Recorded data
* * * * * * *

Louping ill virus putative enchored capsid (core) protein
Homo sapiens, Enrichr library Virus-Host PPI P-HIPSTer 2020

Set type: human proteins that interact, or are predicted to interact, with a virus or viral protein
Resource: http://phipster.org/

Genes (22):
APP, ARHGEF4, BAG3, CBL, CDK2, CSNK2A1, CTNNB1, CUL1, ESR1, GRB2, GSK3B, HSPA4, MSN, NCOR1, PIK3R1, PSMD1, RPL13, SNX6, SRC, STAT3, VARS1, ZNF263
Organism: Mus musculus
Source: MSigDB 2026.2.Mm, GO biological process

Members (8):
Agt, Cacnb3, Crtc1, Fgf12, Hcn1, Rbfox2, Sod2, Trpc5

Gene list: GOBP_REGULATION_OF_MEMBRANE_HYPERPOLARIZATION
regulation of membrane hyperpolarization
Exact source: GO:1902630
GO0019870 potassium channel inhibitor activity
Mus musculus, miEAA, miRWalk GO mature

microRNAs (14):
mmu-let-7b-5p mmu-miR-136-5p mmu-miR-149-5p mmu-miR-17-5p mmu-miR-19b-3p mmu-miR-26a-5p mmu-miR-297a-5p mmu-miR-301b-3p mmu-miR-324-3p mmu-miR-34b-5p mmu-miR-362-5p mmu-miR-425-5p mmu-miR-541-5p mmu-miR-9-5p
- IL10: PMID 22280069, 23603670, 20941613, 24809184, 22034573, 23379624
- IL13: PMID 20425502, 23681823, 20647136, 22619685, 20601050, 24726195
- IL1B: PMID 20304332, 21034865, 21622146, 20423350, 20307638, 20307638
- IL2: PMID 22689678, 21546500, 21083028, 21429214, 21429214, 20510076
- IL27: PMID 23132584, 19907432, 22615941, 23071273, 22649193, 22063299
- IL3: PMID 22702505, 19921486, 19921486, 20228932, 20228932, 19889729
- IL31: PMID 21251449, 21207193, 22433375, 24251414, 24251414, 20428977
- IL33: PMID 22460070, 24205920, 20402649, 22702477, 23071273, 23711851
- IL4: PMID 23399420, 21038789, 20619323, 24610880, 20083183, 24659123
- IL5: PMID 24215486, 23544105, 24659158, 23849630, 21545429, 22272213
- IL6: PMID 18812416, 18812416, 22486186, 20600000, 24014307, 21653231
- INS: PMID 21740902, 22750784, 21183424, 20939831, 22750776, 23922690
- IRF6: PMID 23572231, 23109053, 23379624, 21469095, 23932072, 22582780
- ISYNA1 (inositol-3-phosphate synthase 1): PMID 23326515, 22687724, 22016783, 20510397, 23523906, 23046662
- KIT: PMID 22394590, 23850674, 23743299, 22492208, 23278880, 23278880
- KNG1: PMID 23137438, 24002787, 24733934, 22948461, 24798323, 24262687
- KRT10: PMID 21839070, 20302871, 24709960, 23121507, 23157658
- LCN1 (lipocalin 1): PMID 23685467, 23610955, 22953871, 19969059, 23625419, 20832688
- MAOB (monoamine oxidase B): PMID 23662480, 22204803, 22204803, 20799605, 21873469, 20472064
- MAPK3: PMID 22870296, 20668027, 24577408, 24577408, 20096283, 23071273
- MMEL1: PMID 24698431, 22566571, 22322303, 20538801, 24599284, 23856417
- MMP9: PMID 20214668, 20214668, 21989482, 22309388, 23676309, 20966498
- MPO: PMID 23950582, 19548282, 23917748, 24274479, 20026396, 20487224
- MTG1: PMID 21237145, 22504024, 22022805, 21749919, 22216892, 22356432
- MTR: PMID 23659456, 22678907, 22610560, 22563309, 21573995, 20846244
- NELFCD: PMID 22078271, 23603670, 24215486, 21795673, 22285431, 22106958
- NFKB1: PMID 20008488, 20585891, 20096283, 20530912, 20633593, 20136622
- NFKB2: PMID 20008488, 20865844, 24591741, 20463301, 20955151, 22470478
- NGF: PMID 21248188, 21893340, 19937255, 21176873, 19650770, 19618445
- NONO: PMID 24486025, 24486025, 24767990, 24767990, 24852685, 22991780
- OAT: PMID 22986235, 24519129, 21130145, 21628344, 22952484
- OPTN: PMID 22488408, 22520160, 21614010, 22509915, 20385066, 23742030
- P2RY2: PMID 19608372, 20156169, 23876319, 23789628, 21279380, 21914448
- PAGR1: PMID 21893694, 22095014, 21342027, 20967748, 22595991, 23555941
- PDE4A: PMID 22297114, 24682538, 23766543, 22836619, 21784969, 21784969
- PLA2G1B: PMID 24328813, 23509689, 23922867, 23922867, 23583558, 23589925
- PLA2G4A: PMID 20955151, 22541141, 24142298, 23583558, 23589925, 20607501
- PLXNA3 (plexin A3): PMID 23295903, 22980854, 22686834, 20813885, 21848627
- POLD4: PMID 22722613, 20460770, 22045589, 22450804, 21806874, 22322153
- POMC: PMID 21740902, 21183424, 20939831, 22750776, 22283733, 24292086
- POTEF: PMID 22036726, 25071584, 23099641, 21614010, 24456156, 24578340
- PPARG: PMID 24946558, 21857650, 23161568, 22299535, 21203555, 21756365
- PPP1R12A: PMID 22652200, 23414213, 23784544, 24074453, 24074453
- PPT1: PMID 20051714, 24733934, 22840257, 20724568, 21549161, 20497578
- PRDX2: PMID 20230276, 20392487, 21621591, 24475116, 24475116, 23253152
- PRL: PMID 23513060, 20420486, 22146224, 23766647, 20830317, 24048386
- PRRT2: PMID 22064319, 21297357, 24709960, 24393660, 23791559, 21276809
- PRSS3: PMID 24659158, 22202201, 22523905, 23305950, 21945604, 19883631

* * * * * * *

- **PROBLEM STATEMENT**
What is needed is a copy of every line above in which "musculus" appears.

- **TASK RESULT**
Organism: Mus musculus
Mus musculus, miEAA, miRWalk GO mature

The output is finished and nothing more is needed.